Facebook Interview Question
Senior Software Development EngineersCountry: United States
Interview Type: Phone Interview
Yep that's what I thought as well: recursion. But what if recursion overhead is not acceptable for them?
@StrategicCoderForce - I would be surprised to hear someone ask for this without recursion, but if so, I would say probably use a queue - at each node you visit, pull it out of the queue and add its children, and keep doing so until the queue is empty. Of course, you would need to keep track of the depth of each node, so you'd probably want a queue of QNode, where QNode is a struct containing a Node and a depth.
Not the most elegant solution, but like I said, I'd be surprised if they asked you to do this question without recursion.
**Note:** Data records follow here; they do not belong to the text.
Starch biosynthesis in Glycine max

Class: Glycan biosynthesis. Proteins placed by automatic annotation (unreviewed entries).

Member: glucose-1-phosphate adenylyltransferase (EC 2.7.7.27). Genes: C6TE56, LOC100790187 (I1JJP2), LOC100814910 (I1K764), LOC100810451 (I1KNB0), LOC100790220 (I1LJC2), LOC100808791 (I1LQ25), LOC100786313 (I1NBK6), LOC100805739 (K7KGH6), LOC100796717 (K7KHJ1), LOC100793757 (K7KHT8), LOC100818512 (K7MNW9), LOC100792088 (A0A0R0F6M9), LOC100798736 (A0A0R0GLW2), LOC100789920 (A0A0R0JH94), GLYMA_14G009300 (A0A368UH27)
  alpha-D-glucose 1-phosphate + ATP + H(+) = ADP-alpha-D-glucose + diphosphate [RHEA:12120]
Member: starch synthase (EC 2.4.1.21). Genes: B9VJS6, B9VJS7, LOC100807354 (I1JYR0), LOC100788308 (I1K307), LOC100814548 (I1KAT2), LOC100801729 (I1M0Z8), LOC100797872 (I1MFH5), LOC100776823 (K7K1B5), LOC100790973 (K7L3X0), LOC100804775 (K7L5I8), LOC100301883 (K7LXH7)
  [(1->4)-alpha-D-glucosyl](n) + ADP-alpha-D-glucose = [(1->4)-alpha-D-glucosyl](n+1) + ADP + H(+) [RHEA:18189]
Other members. Genes: A1YZE0, GBSSIa (B2LUN7), LOC100792499 (F9W2W3), LOC100816963 (I1JPY7), LOC100817424 (I1MKC8), LOC100785968 (I1NAK8), LOC100787590 (I1NII0), GLYMA_14G120500 (K7M778), LOC100780600 (K7MQT1), GLYMA_18G260100 (A0A0R0F4I7), GLYMA_06G018000 (A0A0R0JAD6), LOC100301884 (A0A2K7FCY2), LOC100037476 (A0A2K7JSJ7), LOC100810451 (A0A2K7K1T7)
Starch biosynthesis in Zea mays

Class: Glycan biosynthesis. Proteins placed by automatic annotation (unreviewed entries).

Member: glucose-1-phosphate adenylyltransferase (EC 2.7.7.27). Genes: A5GZ73, AGPLS3 (A7LB43), AGPLS4 (A7LB44), B6TCZ8, B7ZXN4, B8XTQ6, D3YKV1, Sh2 (J7H390), Q3SAE3, Q3SAE4, bt2 (Q84J79), Q941P2, GLG1 (Q947B9), LOC541902 (Q947C0), S5ML26, LOC100125657 (A0A1D6HWJ3), LOC542761 (A0A1D6NHZ0), Zm00001eb017580 (A0A804LKP0), LOC100101531 (A0A804M3F6), Zm00001eb348430 (A0A804QNJ4), Zm00001eb405170 (A0A804RFN6), Zm00001eb425260 (A0A804RNT9), LOC542737 (A0A804UCH1)
  alpha-D-glucose 1-phosphate + ATP + H(+) = ADP-alpha-D-glucose + diphosphate [RHEA:12120]
Member: NDP-glucose--starch glucosyltransferase (EC 2.4.1.242). Genes: GBSSIIa (A4URH2), B6U167, B8A2L4, LOC541854 (Q5NKP6), LOC100125638 (A0A804Q9W9)
  an NDP-alpha-D-glucose + [(1->4)-alpha-D-glucosyl](n) = [(1->4)-alpha-D-glucosyl](n+1) + a ribonucleoside 5'-diphosphate + H(+) [RHEA:15873]
Member: starch synthase (EC 2.4.1.21). Genes: A4ZVH9, A4ZVI0, A4ZVI1, A9QXF0, B2MUU4, B2Z4A6, C0PNE9, C4J164, LOC100101527 (K7TNQ6), LOC541657 (K7TPT8), Zm00001eb353810 (K7V1M1), zSSIIa (O48899), zSSIIb (O48900), Ss1 (O49064), dull1 (O64923), sugary2 (Q6RG16), Dull1 (A0A0H4FLB1), LOC100101528 (A0A1D6DYQ3), Zm00001eb191890 (A0A804NWN0), LOC100136828 (A0A804PB72), LOC100101526 (A0A804PP38), Zm00001eb376100 (A0A804R0S3), A0AAJ8WYG6
  [(1->4)-alpha-D-glucosyl](n) + ADP-alpha-D-glucose = [(1->4)-alpha-D-glucosyl](n+1) + ADP + H(+) [RHEA:18189]
Other members. Genes: A4GUI1, A5HJZ8, B0FLE9, B4FBY3, B4FZM2, C0P9A9, LOC100136878 (K7VJE7), Sbe2a (O24421), sbe1 (Q41740), Q71RX1, BE-I (Q7DNA5), Q84XW7, LOC542342 (A0A1D6EBR4), LOC542315 (A0A1D6GWP6), LOC542238 (A0A1D6H9T3), Zm00001eb000080 (A0A1D6JJA9), waxy (A0A7S6RMF3), LOC100101531 (A0A804M3F8), LOC542072 (A0A804MMK1), LOC541902 (A0A804NPV0), LOC542481 (A0A804PX87), LOC542737 (A0A804Q3L9), LOC100125638 (A0A804Q7S6), LOC541656 (A0ACM8QJ27)
Organism: Physcomitrium patens
Source: MapMan bin assignment (MapMan store resource 542)

Component CstF77/Rna14 (1):
pp3c3_19050v3.1

Component CstF64/Rna15 (1):
pp3c14_13370v3.1

Component CstF50 (1):
pp3c18_4200v3.1

Component ESP1 (1):
pp3c14_13370v3.1

MapMan bin: RNA processing > RNA modification > mRNA polyadenylation > Cleavage Stimulatory Factor (CstF) complex
Identifier: 16.2.2.3
Parent terms: is a RNA processing > RNA modification > mRNA polyadenylation
Child terms with annotated genes: RNA processing > RNA modification > mRNA polyadenylation > Cleavage Stimulatory Factor (CstF) complex > component CstF77/Rna14 (1); RNA processing > RNA modification > mRNA polyadenylation > Cleavage Stimulatory Factor (CstF) complex > component CstF64/Rna15 (1); RNA processing > RNA modification > mRNA polyadenylation > Cleavage Stimulatory Factor (CstF) complex > component CstF50 (1); RNA processing > RNA modification > mRNA polyadenylation > Cleavage Stimulatory Factor (CstF) complex > component ESP1 (1)
EMBL GEMs Geothrix fermentans DSM 14018: Folate Metabolism
Organism: Geothrix fermentans DSM 14018
12 reactions and 10 genes.
The model file names no subsystems; reactions are grouped by the subsystem or pathway that their identifiers have in BiGG, VMH, KEGG or MetaCyc.

1. Formimidoyltransferase cyclodeaminase reversible (FTCD), EC 4.3.1.4
   2 H+ + 5forthf c -> 5,10-Methenyltetrahydrofolate + Ammonium  (cytosol)

2. Methenyltetrahydrofolate cyclohydrolase (MTHFC), EC 3.5.4.9
   H2O + 5,10-Methenyltetrahydrofolate <-> 10-Formyltetrahydrofolate + H+  (cytosol)
   Genes: WP_026852572.1 or WP_026853429.1

3. Methylenetetrahydrofolate dehydrogenase (NADP) (MTHFD), EC 1.5.1.5
   5,10-Methylenetetrahydrofolate + Nicotinamide adenine dinucleotide phosphate <-> 5,10-Methenyltetrahydrofolate + Nicotinamide adenine dinucleotide phosphate - reduced  (cytosol)
   Genes: WP_026852572.1 or WP_026853429.1

4. Tetrahydrofolate aminomethyltransferase (THFAT), EC 2.1.2.10
   H2O + 5,10-Methenyltetrahydrofolate -> 5-Formyltetrahydrofolate + H+  (cytosol)
   Genes: WP_026852417.1

5. 5 formethyltetrahydrofolate cyclo ligase (FTHFCL), EC 6.3.3.2
   5-Formyltetrahydrofolate + ATP -> ADP + 5,10-Methenyltetrahydrofolate + Phosphate  (cytosol)
   Genes: WP_052571940.1

6. Glycolaldehyde dehydrogenase (GCALDD), EC 1.2.1.21
   Glycolaldehyde + H2O + Nicotinamide adenine dinucleotide -> Glycolate + 2 H+ + Nicotinamide adenine dinucleotide - reduced  (cytosol)
   Genes: WP_052571858.1

7. Formimidoyltransferase cyclodeaminase (GLUFORT), EC 4.3.1.4
   L-Glutamate + 5forthf c <-> H+ + 5,6,7,8-Tetrahydrofolate + N-Formimidoyl-L-glutamate  (cytosol)
   Genes: WP_026853931.1

8. Formate-tetrahydrofolate ligase (FTHFLi), EC 6.3.4.3
   ATP + Formate + 5,6,7,8-Tetrahydrofolate -> 10-Formyltetrahydrofolate + ADP + Phosphate  (cytosol)
   Genes: WP_084512562.1

9. 2-amino-4-hydroxy-6-hydroxymethyldihydropteridine diphosphokinase (HPPK)
   ATP + 2 Amino 4 hydroxy 6 hydroxymethyl 7 8 dihydropteridine -> AMP + H+ + 2 Amino 4 hydroxy 6 hydroxymethyl 7 8 dihydropteridine diphosphate  (cytosol)
   Genes: WP_052571149.1

10. Dihydropteroate synthase (FOLD3), EC 2.5.1.15
   4-Aminobenzoate + 2 Amino 4 hydroxy 6 hydroxymethyl 7 8 dihydropteridine diphosphate -> Dihydropteroate + Diphosphate  (cytosol)
   Genes: WP_052571856.1

11. Methylenetetrahydrofolate dehydrogenase  NAD (MTHFD2i), EC 1.5.1.15
   5,10-Methylenetetrahydrofolate + Nicotinamide adenine dinucleotide -> 5,10-Methenyltetrahydrofolate + Nicotinamide adenine dinucleotide - reduced  (cytosol)
   Genes: WP_026852572.1

12. 5 10 methylenetetrahydrofolatereductase  NADPH (MTHFR3), EC 1.5.1.20
   2 H+ + 5,10-Methylenetetrahydrofolate + Nicotinamide adenine dinucleotide phosphate - reduced -> 5-Methyltetrahydrofolate + Nicotinamide adenine dinucleotide phosphate  (cytosol)
   Genes: WP_043484598.1

Genes: WP_052571856.1, WP_052571940.1, WP_084512562.1, WP_052571858.1, WP_026853931.1, WP_052571149.1, WP_026852572.1, WP_026853429.1, WP_043484598.1, WP_026852417.1
Phagocytosis is the process of taking in relatively large particles by a cell, and is a central mechanism in the tissue remodeling, inflammation, and defense against infectious agents. A phagosome is formed when the specific receptors on the phagocyte surface recognize ligands on the particle surface. After formation, nascent phagosomes progressively acquire digestive characteristics. This maturation of phagosomes involves regulated interaction with the other membrane organelles, including recycling endosomes, late endosomes and lysosomes. The fusion of phagosomes and lysosomes releases toxic products that kill most bacteria and degrade them into fragments. However, some bacteria have strategies to escape the bactericidal mechanisms associated with phagocytosis and survive within host phagocytes.

[Interactions and regulation (reference wiring, genes placed by orthology)]
The complex of EEA1 + RAB5A/RAB5C binds PIK3C3.
The complex of DYNC1H1 group (DYNC1H1, DYNC1LI1, DYNC1LI2, 104079269 [DYNC1I], 104084416 [DYNC1I]) + RAB7A/RAB7B + RILP binds the complex of 104072922 [TUBA] group (104072922 [TUBA], 104073269 [TUBA], 104079449 [TUBA], 104080058 [TUBA], 104081763 [TUBA], 104081764 [TUBA]) + TUBB6 group (TUBB6, 104071683 [TUBB], 104078322 [TUBB], 104079636 [TUBB]).
104072922 [TUBA] group binds TUBB6 group.
Organism: Citrus sinensis
Source: SweetorangeCyc enzyme list, placed on PMN pathways by enzyme name (computationally predicted pathway/genome database)

Reaction steps:
1. GTP + H2O => H+ + formate + 7,8-dihydroneopterin 3'-triphosphate (EC 3.5.4.16)
   enzyme: GTP cyclohydrolase I, encoded by ORANGE1.1G019705M.G
2. 7,8-dihydroneopterin 3'-triphosphate + H2O => H+ + 7,8-dihydroneopterin 3'-phosphate + diphosphate (EC 3.6.1.67)
   no enzyme is linked to this step in the database
3. 7,8-dihydroneopterin 3'-phosphate + H2O => D-erythro-7,8-dihydroneopterin + phosphate (EC 3.6.1)
   no enzyme is linked to this step in the database
4. D-erythro-7,8-dihydroneopterin => glycolaldehyde + 6-(hydroxymethyl)-7,8-dihydropterin (EC 4.1.2.25)
   enzyme: dihydroneopterin aldolase, encoded by ORANGE1.1G032783M.G
5. 6-(hydroxymethyl)-7,8-dihydropterin + ATP => H+ + (7,8-dihydropterin-6-yl)methyl diphosphate + AMP (EC 2.7.6.3)
   enzyme: 2-amino-4-hydroxy-6-hydroxymethyldihydropteridine diphosphokinase, encoded by ORANGE1.1G038230M.G
6. chorismate + L-glutamine => 4-amino-4-deoxychorismate + L-glutamate (EC 2.6.1.85)
   enzyme: 4-amino-4-deoxychorismate synthase, encoded by ORANGE1.1G044177M.G, ORANGE1.1G046651M.G
7. 4-amino-4-deoxychorismate => H+ + 4-aminobenzoate + pyruvate (EC 4.1.3.38)
   enzyme: aminodeoxychorismate lyase, encoded by ORANGE1.1G017245M.G, ORANGE1.1G017872M.G, ORANGE1.1G016536M.G
8. (7,8-dihydropterin-6-yl)methyl diphosphate + 4-aminobenzoate => 7,8-dihydropteroate + diphosphate (EC 2.5.1.15)
   enzyme: dihydropteroate synthase, encoded by ORANGE1.1G038230M.G
   follows step 5
9. L-glutamate + 7,8-dihydropteroate + ATP => H+ + 7,8-dihydrofolate monoglutamate + phosphate + ADP (EC 6.3.2.12)
   enzyme: dihydrofolate synthetase, encoded by ORANGE1.1G017061M.G
10. a 7,8-dihydrofolate + NADPH + H+ => a tetrahydrofolate + NADP+ (EC 1.5.1.3)
   enzyme: dihydrofolate reductase, encoded by ORANGE1.1G025495M.G, ORANGE1.1G024737M.G, ORANGE1.1G027454M.G, ORANGE1.1G009747M.G
11. a tetrahydrofolate + L-glutamate + ATP => a tetrahydrofolate + ADP + phosphate (EC 6.3.2.17)
   enzyme: folylpoly-alpha-glutamate synthetase, encoded by ORANGE1.1G048728M.G, ORANGE1.1G006403M.G
12. 5,6,7,8-tetrahydrofolate + L-glutamate + ATP => 2 H+ + THF-L-glutamate + ADP + phosphate (EC 6.3.2.17)
   enzyme: Tetrahydrofolate synthase, encoded by ORANGE1.1G048728M.G, ORANGE1.1G006403M.G
   follows step 10
13. UDP-α-D-glucose + 4-aminobenzoate => p-aminobenzoate-β-D-glucopyranosyl ester + UDP
   no enzyme is linked to this step in the database
   follows step 7
14. a 5,10-methenyltetrahydrofolate + H2O <=> an N10-formyltetrahydrofolate + H+ (EC 3.5.4.9)
   enzyme: methenyltetrahydrofolate cyclohydrolase, encoded by ORANGE1.1G022295M.G, ORANGE1.1G017184M.G, ORANGE1.1G017679M.G
15. an N10-formyltetrahydrofolate + ADP + phosphate <=> a tetrahydrofolate + ATP + formate (EC 6.3.4.3)
   enzyme: formate:tetrahydropteroylpolyglutamate ligase, encoded by ORANGE1.1G044054M.G, ORANGE1.1G006673M.G, ORANGE1.1G042073M.G

Genes (21): ORANGE1.1G019705M.G, ORANGE1.1G032783M.G, ORANGE1.1G038230M.G, ORANGE1.1G044177M.G, ORANGE1.1G046651M.G, ORANGE1.1G017245M.G, ORANGE1.1G017872M.G, ORANGE1.1G016536M.G, ORANGE1.1G017061M.G, ORANGE1.1G025495M.G, ORANGE1.1G024737M.G, ORANGE1.1G027454M.G, ORANGE1.1G009747M.G, ORANGE1.1G048728M.G, ORANGE1.1G006403M.G, ORANGE1.1G022295M.G, ORANGE1.1G017184M.G, ORANGE1.1G017679M.G, ORANGE1.1G044054M.G, ORANGE1.1G006673M.G, ORANGE1.1G042073M.G

This is the pathway tetrahydrofolate biosynthesis II

Identifier: PWY-3742
Pathway class: Folate Biosynthesis
Evidence in the reference record: computational

Summary (from the reference record of this pathway):
General information: Tetrahydrofolate (vitamin B9) and its derivatives, commonly termed folates, are vital cofactors for enzymes mediating one-carbon-transfer reactions [PMID 9190084] [PMID 10785666]. Folates are involved in a wide range of key metabolic functions including the biosynthesis of methionine, purines, thymidylate and panthotenate. In plants folates are also involved in photorespiration, amino acid metabolism and chloroplastic protein biosynthesis [PMID 11960743] [PMID 12644692]. The fluxes through C1 pathways mediated by folates are especially high for methylated compounds such as the secondary metabolites lignin, alkaloids and betaines and for primary metabolites such as choline, pectine and chlorophyll [PMID 11337394]. Although the biosynthetic steps in microbial folate biosynthesis essentially mirror the plant variant several differences are noteworthy. In contrast to the bacteria pathway (superpathway of tetrahydrofolate biosynthesis and salvage) which predominantly takes place in the cytosol, the plant variant of tetrahydrofolate biosynthesis is split between three subcellular compartments [PMID 11960743]. Several plant enzymes involved in the tetrahydrofolate biosynthesis differ from their microbial counterparts with regard to functionality, regulation and composition [PMID 9190084] [PMID 14745019] [PMID 15500462]. Plants prefer the polyglutamylated forms of folates (compare folate polyglutamylation, folate polyglutamylation II) since the turnover rate of those compounds is markedly increased [PMID 9190084] and meets the high demands for folates as observed in plants [PMID 11960743]. In addition the conjugated forms of folate facilitate the retention of the vitamin within the cell and its subcellular compartments [PMID 1916088]. Bacteria, fungi, and plants synthesize folates de novo, but humans are unable to synthesize folate and need a dietary supply. Lack of folate is the most serious vitamin deficiency decease for humans and results in reduced DNA synthesis and cell division rate. Folates are, to a varying degree, all unstable, due to the oxidative cleavage into pteridine and pPABA glutamate moieties which is additionally promoted by light. The high demand for folate in fundamental metabolic processes and their chemical susceptibility to oxygen and light may be part of the difficulties to prevent folate deficiency even in highly developed countries and has aroused intensive research to genetically engineer the folate biosynthetic pathway. Special information: Folates are tripartite molecules and are made up of pterin, p-aminobenzoate (pABA) and glutamate moieties. In plants the pterin moiety is formed from GTP in the cytosol, which couples to pABA (synthesized in plastids) in mitochondria followed by subsequent glutamylation and reduction steps which may take place in cytosol, mitochondria and plastids [PMID 11960743] [PMID 11752472]. The one-carbon units are either attached to the N-5 of the pterin moiety, to the N-10 of the pAPA moiety or are brigded in between those two (e.g. 5,10-methenyl or methylene-THF). Increased efforts in research to unravel the plant folate biosynthesis have recently resulted in the cloning of the missing plant enzymes - aminodeoxychorismate synthase (ADCS) [PMID 14745019], aminodeoxychorismate lyase (ADC lyase) [PMID 15500462] and dihydroneopterin aldolase (DHN aldolase) [PMID 15107504] [PMID 15165863]completing the enzymatic steps in folate biosynthesis. In the pABA branch a reaction unique to plants has been identified, which reversibly converts pABA to its glucose ester by a cytosolic glucosyltransferase. It has been shown that most of the pAPA in plants exists as glucose ester. Although the physiological function of this reaction remains to be elucidated the glucose ester was proposed to be involved in storage and transportation processes of pAPA [PMID 12668665]. The complete set of folate enzymes is only present in mitochondria. However, the recent discovery that folylpolyglutamate synthases are present in cytosol, mitochondria and plastids with each of them encoded by a different gene in Arabidopsis thaliana [PMID 11752472] points to the fact that at least parts of the pathway can be carried out independently in those compartments. Interestingly, the enzyme hydrolyzing the polyglutamylated folates (γ-glutamyl hydrolase) has been found to be an extracellular enzyme in plants [PMID 8912628]. Consequently, the transport and exact conversion of folates and their derivatives within the different cell compartments and their regulation pattern remains to be clarified before successfully attempting the endeavor to genetically engineer this pathway.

I went ahead and wrote up some C++ code to test it:
#include <iostream>
#include <queue>
using namespace std;
struct Node
{
Node *left, *right;
char data;
Node(char d) : left(NULL), right(NULL), data(d) {}
};
struct QNode
{
Node *node;
int depth;
QNode(Node *n, int d) : node(n), depth(d) {}
};
int findMaxDepth(Node *head)
{
queue<QNode> q;
int depth = 1;
int maxDepth = 0;
QNode root(head, depth);
q.push(root);
while (!q.empty())
{
QNode n = q.front();
if (n.depth > maxDepth)
{
maxDepth = n.depth;
}
if (n.node->left != NULL)
{
QNode left(n.node->left, n.depth + 1);
q.push(left);
}
if (n.node->right != NULL)
{
QNode right(n.node->right, n.depth + 1);
q.push(right);
}
q.pop();
}
return maxDepth;
}
// Note: A-G represent a 3-level balanced binary tree, and H just hangs off to the right of G
int main()
{
Node *A = new Node('A');
Node *B = new Node('B');
Node *C = new Node('C');
Node *D = new Node('D');
Node *E = new Node('E');
Node *F = new Node('F');
Node *G = new Node('G');
Node *H = new Node('H');
B->left = A;
B->right = C;
D->left = B;
D->right = F;
F->left = E;
F->right = G;
G->right = H;
int max = findMaxDepth(D);
cout << "Max depth = " << max << endl;
}
Here's what the tree looks like:
D
B F
A C E G
H
public class BinaryTree {
public final int data;
public BinaryTree left = null;
public BinaryTree right = null;
private static int solveRecursive(BinaryTree node) {
return (node == null) ? 0 : 1 + Math.max(solveRecursive(node.left), solveRecursive(node.right));
}
private static int solveIterative(BinaryTree root) {
if (root == null) {
return 0;
}
int depth = 0;
List<BinaryTree> current = Lists.newArrayList(root);
while (!current.isEmpty()) {
List<BinaryTree> next = Lists.newArrayList();
for (BinaryTree node : current) {
if (node.left != null) {
next.add(node.left);
}
if (node.right != null) {
next.add(node.right);
}
}
depth++;
current = Lists.newArrayList(next);
}
return depth;
}
}
//for no. of leaf node(NLN)
struct BTnode{
int data;
struct BTnode *lc;
struct BTnode *rc;
};
NLN(struct BTnode *s)
{
if (s==NULL)
return NULL;
else if(s->lc==NULL && s->rc==NULL)
return 1;
else
xl=NLN(s->lc);
xr=NLN(s->rc);
return (xl+xr);
}
struct BTnode{
int data;
struct BTnode *lc;
struct BTnode *rc;
};
struct BTnode *maxdepth(struct BTnode *s)
{
if(s==NULL);
return NULL;
else if(s->lc==NULL && s->rc==NULL)
{
return 0;
}
else
xl=NLN(s->lc);
xr=NLN(s->rc);
int c=max(xl,xr);
return c+1;
}
We can also optimize the time complexity to O(n) if we introduce a new field 'depth' to the node struct.
struct node {
node *left, *right;
int data, depth;
}node ;
We use the queue to traverse the tree in level order. Then update the maximum level of depth & child's depth on each node discover.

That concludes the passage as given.